Once the line holding "Organism: Macaca mulatta" is found in the listing below, write it out and each later line exactly, up to and including the one holding "Evidence codes: IBA".

# DATA FOR REVIEW
[Start of Attachment]

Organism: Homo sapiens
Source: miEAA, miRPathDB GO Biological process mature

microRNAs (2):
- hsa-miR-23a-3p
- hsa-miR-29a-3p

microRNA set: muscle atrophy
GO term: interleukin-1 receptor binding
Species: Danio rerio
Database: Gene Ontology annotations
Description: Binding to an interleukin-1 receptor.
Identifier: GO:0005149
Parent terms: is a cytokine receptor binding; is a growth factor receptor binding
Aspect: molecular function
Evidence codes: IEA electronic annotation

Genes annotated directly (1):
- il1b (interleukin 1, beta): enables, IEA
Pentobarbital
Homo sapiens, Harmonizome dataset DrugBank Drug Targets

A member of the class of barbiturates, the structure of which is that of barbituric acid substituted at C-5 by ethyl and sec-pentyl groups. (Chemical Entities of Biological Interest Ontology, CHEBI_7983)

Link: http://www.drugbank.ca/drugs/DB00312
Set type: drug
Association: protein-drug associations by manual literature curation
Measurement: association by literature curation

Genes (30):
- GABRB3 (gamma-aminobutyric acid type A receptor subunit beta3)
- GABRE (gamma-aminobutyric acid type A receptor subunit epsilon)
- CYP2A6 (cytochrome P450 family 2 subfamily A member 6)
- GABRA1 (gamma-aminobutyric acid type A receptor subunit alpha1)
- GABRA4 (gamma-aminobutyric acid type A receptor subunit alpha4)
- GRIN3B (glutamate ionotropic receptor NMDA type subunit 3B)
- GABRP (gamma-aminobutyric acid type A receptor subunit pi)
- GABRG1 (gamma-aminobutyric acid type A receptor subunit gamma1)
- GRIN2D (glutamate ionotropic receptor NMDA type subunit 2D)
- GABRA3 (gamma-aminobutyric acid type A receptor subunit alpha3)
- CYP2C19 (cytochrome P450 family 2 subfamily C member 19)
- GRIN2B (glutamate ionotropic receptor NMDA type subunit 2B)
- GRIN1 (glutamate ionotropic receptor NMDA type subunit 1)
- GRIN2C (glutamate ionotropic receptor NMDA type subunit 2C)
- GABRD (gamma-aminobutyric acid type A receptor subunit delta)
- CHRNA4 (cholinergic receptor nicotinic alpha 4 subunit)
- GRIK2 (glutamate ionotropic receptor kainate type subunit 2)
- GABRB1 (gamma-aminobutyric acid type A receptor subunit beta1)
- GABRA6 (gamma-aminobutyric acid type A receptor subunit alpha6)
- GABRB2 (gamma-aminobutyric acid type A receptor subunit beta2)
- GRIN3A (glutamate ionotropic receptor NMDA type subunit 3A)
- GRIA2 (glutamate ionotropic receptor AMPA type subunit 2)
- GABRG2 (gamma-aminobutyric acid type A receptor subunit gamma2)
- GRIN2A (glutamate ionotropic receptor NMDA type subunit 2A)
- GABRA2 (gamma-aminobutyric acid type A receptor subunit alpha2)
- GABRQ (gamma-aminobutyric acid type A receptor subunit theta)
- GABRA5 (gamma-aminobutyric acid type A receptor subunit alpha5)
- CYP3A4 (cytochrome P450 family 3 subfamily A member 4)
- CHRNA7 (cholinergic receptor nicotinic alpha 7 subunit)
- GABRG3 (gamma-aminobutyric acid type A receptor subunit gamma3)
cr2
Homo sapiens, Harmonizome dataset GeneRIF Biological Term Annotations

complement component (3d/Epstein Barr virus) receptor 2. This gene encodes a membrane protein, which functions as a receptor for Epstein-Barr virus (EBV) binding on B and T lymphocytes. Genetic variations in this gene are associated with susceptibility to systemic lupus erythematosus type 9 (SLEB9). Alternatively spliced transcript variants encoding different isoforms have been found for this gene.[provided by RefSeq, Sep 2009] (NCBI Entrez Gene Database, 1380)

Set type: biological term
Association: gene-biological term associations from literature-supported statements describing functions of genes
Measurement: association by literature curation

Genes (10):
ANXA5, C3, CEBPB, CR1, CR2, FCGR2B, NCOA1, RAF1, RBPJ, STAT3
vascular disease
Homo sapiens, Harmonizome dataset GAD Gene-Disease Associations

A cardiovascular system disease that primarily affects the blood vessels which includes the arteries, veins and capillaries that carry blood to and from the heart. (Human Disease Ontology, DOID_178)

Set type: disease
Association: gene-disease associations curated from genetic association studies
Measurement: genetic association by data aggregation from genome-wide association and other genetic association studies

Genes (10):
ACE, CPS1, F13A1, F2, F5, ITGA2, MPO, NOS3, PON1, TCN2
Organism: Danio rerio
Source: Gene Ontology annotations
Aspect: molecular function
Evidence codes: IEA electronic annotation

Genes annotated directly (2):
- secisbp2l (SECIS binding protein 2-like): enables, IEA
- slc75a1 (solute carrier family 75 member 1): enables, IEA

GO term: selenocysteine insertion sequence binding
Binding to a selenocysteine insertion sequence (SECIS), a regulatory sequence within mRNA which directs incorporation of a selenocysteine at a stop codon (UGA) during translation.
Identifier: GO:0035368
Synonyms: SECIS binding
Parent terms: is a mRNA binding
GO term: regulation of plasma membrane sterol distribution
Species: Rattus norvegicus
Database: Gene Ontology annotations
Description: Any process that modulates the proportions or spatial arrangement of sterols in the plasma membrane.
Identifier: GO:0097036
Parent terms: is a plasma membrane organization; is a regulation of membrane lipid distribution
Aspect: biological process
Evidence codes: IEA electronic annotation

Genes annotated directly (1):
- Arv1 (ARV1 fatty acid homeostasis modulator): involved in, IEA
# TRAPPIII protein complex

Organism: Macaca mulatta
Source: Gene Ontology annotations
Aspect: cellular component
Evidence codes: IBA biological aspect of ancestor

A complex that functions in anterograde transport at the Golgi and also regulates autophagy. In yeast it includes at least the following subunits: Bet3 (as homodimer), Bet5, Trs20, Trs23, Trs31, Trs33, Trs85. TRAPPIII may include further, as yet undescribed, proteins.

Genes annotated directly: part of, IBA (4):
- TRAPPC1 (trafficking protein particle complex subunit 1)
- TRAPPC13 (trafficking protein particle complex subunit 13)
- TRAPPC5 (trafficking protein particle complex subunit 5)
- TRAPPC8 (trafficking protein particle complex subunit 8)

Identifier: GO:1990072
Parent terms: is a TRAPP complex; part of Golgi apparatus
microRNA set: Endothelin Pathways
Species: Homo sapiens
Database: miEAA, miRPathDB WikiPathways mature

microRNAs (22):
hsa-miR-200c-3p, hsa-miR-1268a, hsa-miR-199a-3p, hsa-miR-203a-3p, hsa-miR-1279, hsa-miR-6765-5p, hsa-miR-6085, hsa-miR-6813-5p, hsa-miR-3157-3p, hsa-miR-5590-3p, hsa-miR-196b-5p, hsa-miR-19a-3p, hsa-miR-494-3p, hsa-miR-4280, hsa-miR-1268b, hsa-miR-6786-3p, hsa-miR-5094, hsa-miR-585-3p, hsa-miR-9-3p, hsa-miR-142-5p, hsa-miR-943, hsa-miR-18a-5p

[End of Attachment]

# TASK RESPONSE
Organism: Macaca mulatta
Source: Gene Ontology annotations
Aspect: cellular component
Evidence codes: IBA biological aspect of ancestor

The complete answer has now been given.